There is limited seating at both the Hooker Dunham and the Organ Barn in
Guilford, so it is advised to make reservations. For Opening Night (June
18th, 7pm) at the Hooker-Dunham ($6 donation tkt) and the full afternoon of shorts (Sat. June 19th 1pm to 6pm -- three film sessions plus a BBQ ($12 donation tkt) one should go the website (www.cineslam.com) or by contacting John Scagliotti at stonewal@sover.net Once a reservation is made directions
to the Organ Barn in Guilford will be sent via the email or call John
Scagliotti at 802-254-4859. Please note that for those who can't afford the full suggested donation, any donation will be accepted if you call or email John Scagliotti to make a reservation.

The Kopkind Colony, a nonprofit project based in Guilford, VT, which brings together political journalists and activists, was launched twelve years ago as a living memorial to the late Guilford resident and journalist Andrew Kopkind. The Kopkind Colony organizes seminars for its resident
participants and hosts a number of free public events.

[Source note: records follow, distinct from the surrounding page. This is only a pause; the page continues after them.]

AA6 (Toepfer-Lab/C7-maize-syncom): Alternate Carbon and Nitrogen source, Amines and Polyamines Metabolism
Organism: an organism or community that the file does not name
7 reactions and 6 genes.
The model file names no subsystems; reactions are grouped by the subsystem or pathway that their identifiers have in BiGG, VMH, KEGG or MetaCyc.

1. Betaine-aldehyde dehydrogenase (BETALDHy), EC 1.2.1.8
   Betaine aldehyde + H2O + Nicotinamide adenine dinucleotide phosphate -> Glycine betaine + 2 H+ + Nicotinamide adenine dinucleotide phosphate - reduced  (cytosol)
   Genes: WP_079217814.1 or WP_079218783.1

2. Creatinase (CREAT)
   Creatine cytosol + H2O -> Sarcosine + Urea  (cytosol)

3. Carnitine 3 dehydrogenase (CRNDH)
   L-Carnitine + Nicotinamide adenine dinucleotide -> 3 dehydrocarnitine + H+ + Nicotinamide adenine dinucleotide - reduced  (cytosol)
   Genes: WP_079217722.1

4. 3 oxoacid CoA transferase  Succinyl CoA dehydrocarnitine (OCOAT4)
   3 dehydrocarnitine + Succinyl-CoA -> 3 dehydrocarnitine coenzyme A + Succinate  (cytosol)

5. Glycine betaine CoA C acetyltransferase (GLYBACT1r)
   Coenzyme A + 3 dehydrocarnitine coenzyme A <-> Acetyl-CoA + Glycine betaine coenzyme A  (cytosol)
   Genes: WP_079217203.1 or WP_079218743.1

6. Glycine betaine CoA thioesterase (GLYBCOAT)
   Glycine betaine coenzyme A + H2O -> Coenzyme A + Glycine betaine + H+  (cytosol)

7. Gamma glutamyl gamma aminobutyric acid dehydrogenase (GGGABADxr)
   Gamma-glutamyl-gamma-butyraldehyde + H2O + Nicotinamide adenine dinucleotide <-> Gamma-glutamyl-gamma aminobutyric acid + 2 H+ + Nicotinamide adenine dinucleotide - reduced  (cytosol)
   Genes: WP_079214219.1
A KEGG organism pathway
Organism: Microbacterium sp. PAMC21962 (Prokaryotes > Bacteria > Actinomycetota > Microbacterium)
Only part of this genome's gene assignments is listed here.

## Reactions
D-Ribose 5-phosphate + D-Glyceraldehyde 3-phosphate + L-Glutamine => Pyridoxal phosphate. D-Ribose 5-phosphate + D-Glyceraldehyde 3-phosphate + L-Glutamine <=> Pyridoxal phosphate + L-Glutamate + 3 H2O + Orthophosphate (R10089, EC 4.3.3.6). Catalysed by pyridoxal 5'-phosphate synthase pdxS subunit: pdxS (KY498_01990).

This pathway is Vitamin B6 metabolism - Microbacterium sp. PAMC21962.
KEGG pathway micp00750
Class: Metabolism > Metabolism of cofactors and vitamins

Next month on Sunday, July 18th, at 7:30pm, Kopkind will present in the Organ Barn a sneak preview of Brett Story's Land of Destiny, a portrait of a working-class Ontario city that is a microcosm of the 21st century, caught between the prospect of mass joblessness or death from the job, between fear of industrial toxins and the terrible beauty of the industrial landscape. This event is free to the public.